A wearable diffuse reflectance sensor for continuous monitoring of cutaneous blood content.

An optical diffuse reflectance sensor for characterization of cutaneous blood content and optimized for continuous monitoring has been developed as part of a non-invasive multisensor system for glucose monitoring. A Monte Carlo simulation of the light propagation in the multilayered skin model has been performed in order to estimate the optimal geometrical separation of the light source and detector for skin and underlying tissue. We have observed that the pathlength within the upper vascular plexus of the skin which defines the sensor sensitivity initially grows with increasing source-detector distance (SDD) before reaching a maximum at 3.5 mm and starts to decay with further increase. At the same time, for distances above 2.4 mm, the sensor becomes sensitive to muscle blood content, which decreases the specificity to skin perfusion monitoring.

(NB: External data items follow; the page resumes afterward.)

Paper: PMC11978584
Source: Rummagene, which extracts columns of genes from supplementary tables. Genes are given as human symbols even where the study used another organism, and not in the table's order.

Column: 11357_2024_Article_1413.nxml-Table_3-Protein; 11357_2024_1413_MOESM5_ESM.xlsx-CONSISTENT_MEDIATION-PROTEIN
Genes (11): FURIN, NEFL, PILRB, DCBLD2, BRK1, KYNU, GFAP, NCS1, PVR, LDLR, TNC

Column: 11357_2024_1413_MOESM2_ESM.pdf-1-PILRB
Genes (8): GFAP, DCBLD2, LDLR, NEFL, BRK1, KYNU, NCS1, FURIN

Column: 11357_2024_1413_MOESM2_ESM.pdf-2-Unnamed_0
Genes (6): PVR, LDLR, NCS1, NEFL, PILRB, TNC

Column: 11357_2024_1413_MOESM2_ESM.pdf-3-Unnamed_0
Genes (5): KYNU, DCBLD2, FURIN, BRK1, GFAP

Column: 11357_2024_1413_MOESM5_ESM.xlsx-NO_MEDIATION-PROTEIN
Genes (37): DCTN2, LTBP3, HMOX2, ADH4, CES1, CLEC11A, NAAA, IFNGR2, ALDH3A1, FCRL3, AGRP, NOMO1, CTSF, GUSB, GSTA1, PRCP, ISM1, IL32, PLA2G7, HSD11B1, INHBC, LEP, GSTA3, TNFSF10, CD99L2, SULT2A1, GLB1, HAO1, AGR3, CDHR2, ANGPTL3, ITGA5, CREG1, ARSA, VWA1, FCRL5, KITLG

Column: 11357_2024_1413_MOESM5_ESM.xlsx-INCONSISTENT_MEDIATION-PROTEIN
Genes (30): NCAN, IL18R1, KRT18, CTSO, PLA2G15, CD300E, CTSZ, TREM2, CPM, CD74, HNMT, DPP7, ACY1, TFPI, MZB1, CALCA, PLA2G10, APOM, LILRA5, CDCP1, THBS2, NTRK3, CLEC4A, SMPD1, FGFBP1, SIGLEC1, TPP1, CD34, CCL3, IL1RN

Column: 11357_2024_1413_MOESM12_ESM.xlsx-NO_MEDIATION_AD-PROTEIN
Genes (68): CCL3, LTBP3, GLB1, ENPP7, AGR3, NTRK3, CTSO, VWA1, CD34, KYNU, IGSF3, KRT18, KITLG, CD300E, FCRL5, PVR, CTSF, THBS2, HSD11B1, CD99L2, INHBC, SIGLEC1, TNFSF10, IL1RN, PLA2G7, LEP, CDCP1, TREM2, DPP7, FURIN, PLA2G15, NAAA, GUSB, ADH4, CLEC4A, CD74, GET3, ACY1, RP2, SMPD1, GSTA3, IL32, LDLR, LILRA5, HNMT, CREG1, FCRL3, PLA2G10, CDHR2, NOMO1, HAO1, CPM, PRCP, HMOX2, IL18R1, PDGFC, CES1, TPP1, DCTN2, CLEC11A, MZB1, NCAN, IFNGR2, GSTA1, ITGA5, AGRP, CTSZ, ISM1

Column: 11357_2024_1413_MOESM12_ESM.xlsx-CONSISTENT_MEDIATION_AD-PROTEIN
Genes (7): BRK1, TNC, GFAP, NEFL, DCBLD2, PILRB, NCS1

Column: 11357_2024_1413_MOESM12_ESM.xlsx-CONSISTENT_MEDIATION_NEWPRS_AD-PROTEIN
Genes (6): GFAP, KITLG, IL32, BRK1, NEFL, PDGFC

Thus, the SDDs in the range from 1.5 mm to 2.4 mm satisfy the requirements of sensor sensitivity and specificity. The hardware implementation of the system has been realized and tested in laboratory experiments with a venous occlusion procedure and in an outpatient clinical study in 16 patients with type 1 diabetes mellitus. For both testing procedures, the optical sensor demonstrated high sensitivity to perfusion change provoking events. The general build-up of cutaneous blood under the sensor has been observed which can be associated with pressure-induced vasodilation as a response to the sensor application.